The open science story of Justin van der Hooft

Published on
March 22, 2023

In the new series Open Science Stories, WUR researchers and instructors tell how they contribute to Open Science & Education. What are the benefits and challenges and what is needed to bring about the open science culture change at WUR? First in the series is Dr Justin van der Hooft, Assistant Professor in Computational Metabolomics at the Bioinformatics group.


Justin van der Hooft. Foto Eric Scholten

What's your greatest accomplishment when it comes to open science?

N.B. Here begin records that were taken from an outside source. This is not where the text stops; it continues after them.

AGORA2 Cutibacterium acnes 6609: Pentose phosphate pathway
Organism: Cutibacterium acnes 6609
21 reactions and 30 genes.

1. arabinose isomerase, EC 5.3.1.3
   D-Arabinose <=> D-ribulose  (cytosol)

2. D-Ribulokinase, EC 2.7.1.47
   ATP + D-ribulose => ADP + proton + D-ribulose 5-phosphate(2-)  (cytosol)

3. Ribulose 5-Phosphate 3-Epimerase, EC 5.1.3.1
   D-ribulose 5-phosphate(2-) <=> D-xylulose 5-phosphate(2-)  (cytosol)
   Genes: TIB1ST10_RS06050 or WP_002531363.1

4. D-xylulose-5-phosphate:thiamin diphosphate glycolaldehydetransferase
   proton + Thiamine diphosphate + D-xylulose 5-phosphate(2-) <=> alpha,beta-Dihydroxyethyl-ThDP + Glyceraldehyde 3-phosphate  (cytosol)
   Genes: WP_041445600.1

5. 2-Deoxy-D-ribose-5-phosphate acetaldehyde-lyase, EC 4.1.2.4
   2-deoxy-D-ribose 5-phosphate(2-) <=> Acetaldehyde + Glyceraldehyde 3-phosphate  (cytosol)
   Genes: TIB1ST10_RS10295 or TIB1ST10_RS06130

6. 2-dehydro-3-deoxy-D-gluconate-6-phosphate, EC 4.1.2.14
   2-Dehydro-3-deoxy-D-gluconate 6-phosphate <=> Glyceraldehyde 3-phosphate + Pyruvate  (cytosol)
   Genes: 1031709.3.2241_1.peg or 1031709.3.389_1.peg

7. Transaldolase, EC 2.2.1.2
   Glyceraldehyde 3-phosphate + Sedoheptulose 7-phosphate <=> D-Erythrose 4-phosphate + D-Fructose 6-phosphate  (cytosol)
   Genes: 1031709.3.479_41.peg

8. Sedoheptulose 1,7-bisphosphate D-glyceraldehyde-3-phosphate-lyase, EC 4.1.2.13
   Sedoheptulose 1,7-bisphosphate <=> Dihydroxyacetone phosphate + D-Erythrose 4-phosphate  (cytosol)
   Genes: TIB1ST10_RS10135 or TIB1ST10_RS10195

9. Transketolase, EC 2.2.1.1
   D-Erythrose 4-phosphate + D-xylulose 5-phosphate(2-) <=> D-Fructose 6-phosphate + Glyceraldehyde 3-phosphate  (cytosol)
   Genes: 1031709.3.2439_42.peg

10. Transketolase, EC 2.2.1.1
   alpha-D-Ribose 5-phosphate + D-xylulose 5-phosphate(2-) <=> Glyceraldehyde 3-phosphate + Sedoheptulose 7-phosphate  (cytosol)
   Genes: 1031709.3.2439_42.peg

11. ATPSedoheptulose 7-phosphate 1-phosphotransferase, EC 2.7.1.11
   ATP + Sedoheptulose 7-phosphate => ADP + proton + Sedoheptulose 1,7-bisphosphate  (cytosol)
   Genes: TIB1ST10_RS00455 or WP_002519750.1 or WP_011183599.1

12. Ribose-5-Phosphate Isomerase, EC 5.3.1.6
   alpha-D-Ribose 5-phosphate <=> D-ribulose 5-phosphate(2-)  (cytosol)
   Genes: 1031709.3.1716_40.peg

13. Deoxyribokinase, EC 2.7.1.15
   ATP + 2-deoxy-D-ribose => 2-deoxy-D-ribose 5-phosphate(2-) + ADP + proton  (cytosol)
   Genes: TIB1ST10_RS00090 or WP_002516803.1 or WP_002515739.1 or TIB1ST10_RS06115

14. glucose 6-phosphate dehydrogenase
   D-Glucose 6-phosphate + Nicotinamide adenine dinucleotide phosphate => 6-phospho-D-glucono-1,5-lactone + proton + Nicotinamide adenine dinucleotide phosphate - reduced  (cytosol)
   Genes: TIB1ST10_RS07905 or WP_002514378.1

15. 6-Phosphogluconolactonase, EC 3.1.1.31
   6-phospho-D-glucono-1,5-lactone + Water => 6-Phospho-D-gluconate + proton  (cytosol)
   Genes: 1031709.3.1656_31.peg

16. Phosphogluconate Dehydrogenase, EC 1.1.1.351, 1.1.1.44
   6-Phospho-D-gluconate + Nicotinamide adenine dinucleotide phosphate => Carbon dioxide + Nicotinamide adenine dinucleotide phosphate - reduced + D-ribulose 5-phosphate(2-)  (cytosol)
   Genes: 1031709.3.1722_18.peg

17. ATP:Sedoheptulose 1-Phosphotransferase, EC 2.7.1.3
   Sedoheptulose + ATP <=> Sedoheptulose 1-phosphate + ADP + proton  (cytosol)
   Genes: TIB1ST10_RS09100

18. Ribokinase, EC 2.7.1.15
   ATP + D-ribose => ADP + proton + alpha-D-Ribose 5-phosphate  (cytosol)
   Genes: TIB1ST10_RS00090 or WP_002515739.1 or TIB1ST10_RS06115 or WP_002516803.1

19. Phosphoribosylpyrophosphate Synthetase, EC 2.7.6.1
   ATP + alpha-D-Ribose 5-phosphate <=> AMP + proton + 5-Phospho-alpha-D-ribose 1-diphosphate  (cytosol)
   Genes: WP_002513271.1 or TIB1ST10_RS02715

20. L-ribulokinase (L-ribulose), EC 2.7.1.16
   ATP + L-Ribulose => ADP + proton + L-Ribulose 5-phosphate  (cytosol)
   Genes: TIB1ST10_RS11735 or TIB1ST10_RS11745 or WP_002519768.1

21. Xylulokinase, EC 2.7.1.17
   ATP + D-xylulose => ADP + proton + D-xylulose 5-phosphate(2-)  (cytosol)
   Genes: WP_002512668.1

Together with researchers from the Netherlands eScienceCenter (Amsterdam) and the University of California San Diego (USA), my team has developed the Paired Omics Data Platform (PoDP). This platform brings together two data types, genomic and metabolomic, in both a human and a computer readable platform. The platform ensures data interoperability and is based on FAIR data principles. This makes it easier to develop new algorithms that automatically link gene clusters and metabolite spectra, thus allowing us to link spectra of previously unknown bioactive (antibiotic) metabolites to the genetic machinery that produces them. It is a perfect example of community-driven Open Science. Many labs from various countries have already shared data on the platform.

How do you motivate researchers to share their data?

The importance of sharing research data is widely endorsed, but, in practice, researchers run into several barriers. Thus, data sharing is not yet as mainstream as I’d like it to be. One of the barriers is time. You need to make it as easy as possible for people to share their research data. At the PoDP, we’ve limited the number of required metadata to keep the time investment manageable.

Sometimes people are reluctant to share data because they’re afraid that others will run off with the data and "scoop” them. Although I do take this concern seriously, the chances that another group could repeat your entire study in a few months or years are generally very small, since they don’t have the same biochemical expertise as you.

However, we do need to be aware that the stakes can be influenced by the stage of your career. I can imagine that PhD candidates and early career researchers, especially in disciplines with high publication pressure, are not eager to share their data during their studies. It would help if journals agreed that if someone comes up with a study based on your data while your paper is under review, your submitted publication will still be considered new and original. Then a “scoop” by other researchers with your data will have much less impact: instead, one can see it as a sign that your data is valuable and leads to new insights.

What are the benefits of sharing data?

There are plenty of well-known benefits. By sharing your data, more research can be done with the same data, research can be repeated, and studies can be more easily compared. For research groups like mine, it’s crucial that people share their data; we need the data to improve and optimise our tools, which is an advantage for the data generators who are end-users of our tools as well.

By sharing research data, your publications become more reliable and credible, and you increase your own visibility and impact.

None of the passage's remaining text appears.